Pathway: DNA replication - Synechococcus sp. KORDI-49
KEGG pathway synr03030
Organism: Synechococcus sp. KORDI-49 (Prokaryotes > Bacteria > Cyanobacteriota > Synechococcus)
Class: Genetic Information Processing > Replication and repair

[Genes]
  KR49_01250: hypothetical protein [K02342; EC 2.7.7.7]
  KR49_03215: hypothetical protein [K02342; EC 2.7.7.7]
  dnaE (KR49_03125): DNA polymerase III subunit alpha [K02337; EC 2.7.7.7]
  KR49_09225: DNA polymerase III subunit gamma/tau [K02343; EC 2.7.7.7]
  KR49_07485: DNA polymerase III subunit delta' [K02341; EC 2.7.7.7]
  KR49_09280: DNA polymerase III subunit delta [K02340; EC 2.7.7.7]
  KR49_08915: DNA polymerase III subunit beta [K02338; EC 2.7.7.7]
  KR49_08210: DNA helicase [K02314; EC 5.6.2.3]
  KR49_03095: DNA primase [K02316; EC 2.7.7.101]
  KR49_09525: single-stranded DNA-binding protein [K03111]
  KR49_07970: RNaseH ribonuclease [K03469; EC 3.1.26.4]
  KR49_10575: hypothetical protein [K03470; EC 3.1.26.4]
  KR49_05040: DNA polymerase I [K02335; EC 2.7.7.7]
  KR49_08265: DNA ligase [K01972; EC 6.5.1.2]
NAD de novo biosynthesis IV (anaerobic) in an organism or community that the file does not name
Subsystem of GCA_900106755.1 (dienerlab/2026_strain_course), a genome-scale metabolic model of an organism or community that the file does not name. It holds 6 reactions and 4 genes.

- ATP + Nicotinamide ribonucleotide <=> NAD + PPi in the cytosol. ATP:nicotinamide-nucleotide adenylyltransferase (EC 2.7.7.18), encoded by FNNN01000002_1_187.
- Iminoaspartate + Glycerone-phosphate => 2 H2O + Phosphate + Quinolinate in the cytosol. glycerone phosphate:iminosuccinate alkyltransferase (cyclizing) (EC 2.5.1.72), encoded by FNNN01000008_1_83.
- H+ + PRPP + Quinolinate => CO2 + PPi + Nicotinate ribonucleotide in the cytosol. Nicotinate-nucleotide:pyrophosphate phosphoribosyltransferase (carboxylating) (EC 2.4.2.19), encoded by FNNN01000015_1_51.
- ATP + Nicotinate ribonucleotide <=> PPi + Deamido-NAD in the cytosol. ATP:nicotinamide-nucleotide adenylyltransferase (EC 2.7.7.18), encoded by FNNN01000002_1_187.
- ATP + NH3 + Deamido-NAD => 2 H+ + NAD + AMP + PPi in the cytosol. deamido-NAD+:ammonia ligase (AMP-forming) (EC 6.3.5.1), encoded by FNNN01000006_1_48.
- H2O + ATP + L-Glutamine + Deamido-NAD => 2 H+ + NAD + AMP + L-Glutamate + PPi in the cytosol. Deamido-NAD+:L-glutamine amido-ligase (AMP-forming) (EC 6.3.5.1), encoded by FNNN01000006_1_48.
◆ ◆ ◆ ◆ ◆ ◆ ◆
From the line that contains "- ATP + Nicotinamide" through the last line of the listing, every line is to be restated word for word, both ends included.

### [FINISHED EXERCISE]
- ATP + Nicotinamide ribonucleotide <=> NAD + PPi in the cytosol. ATP:nicotinamide-nucleotide adenylyltransferase (EC 2.7.7.18), encoded by FNNN01000002_1_187.
- Iminoaspartate + Glycerone-phosphate => 2 H2O + Phosphate + Quinolinate in the cytosol. glycerone phosphate:iminosuccinate alkyltransferase (cyclizing) (EC 2.5.1.72), encoded by FNNN01000008_1_83.
- H+ + PRPP + Quinolinate => CO2 + PPi + Nicotinate ribonucleotide in the cytosol. Nicotinate-nucleotide:pyrophosphate phosphoribosyltransferase (carboxylating) (EC 2.4.2.19), encoded by FNNN01000015_1_51.
- ATP + Nicotinate ribonucleotide <=> PPi + Deamido-NAD in the cytosol. ATP:nicotinamide-nucleotide adenylyltransferase (EC 2.7.7.18), encoded by FNNN01000002_1_187.
- ATP + NH3 + Deamido-NAD => 2 H+ + NAD + AMP + PPi in the cytosol. deamido-NAD+:ammonia ligase (AMP-forming) (EC 6.3.5.1), encoded by FNNN01000006_1_48.
- H2O + ATP + L-Glutamine + Deamido-NAD => 2 H+ + NAD + AMP + L-Glutamate + PPi in the cytosol. Deamido-NAD+:L-glutamine amido-ligase (AMP-forming) (EC 6.3.5.1), encoded by FNNN01000006_1_48.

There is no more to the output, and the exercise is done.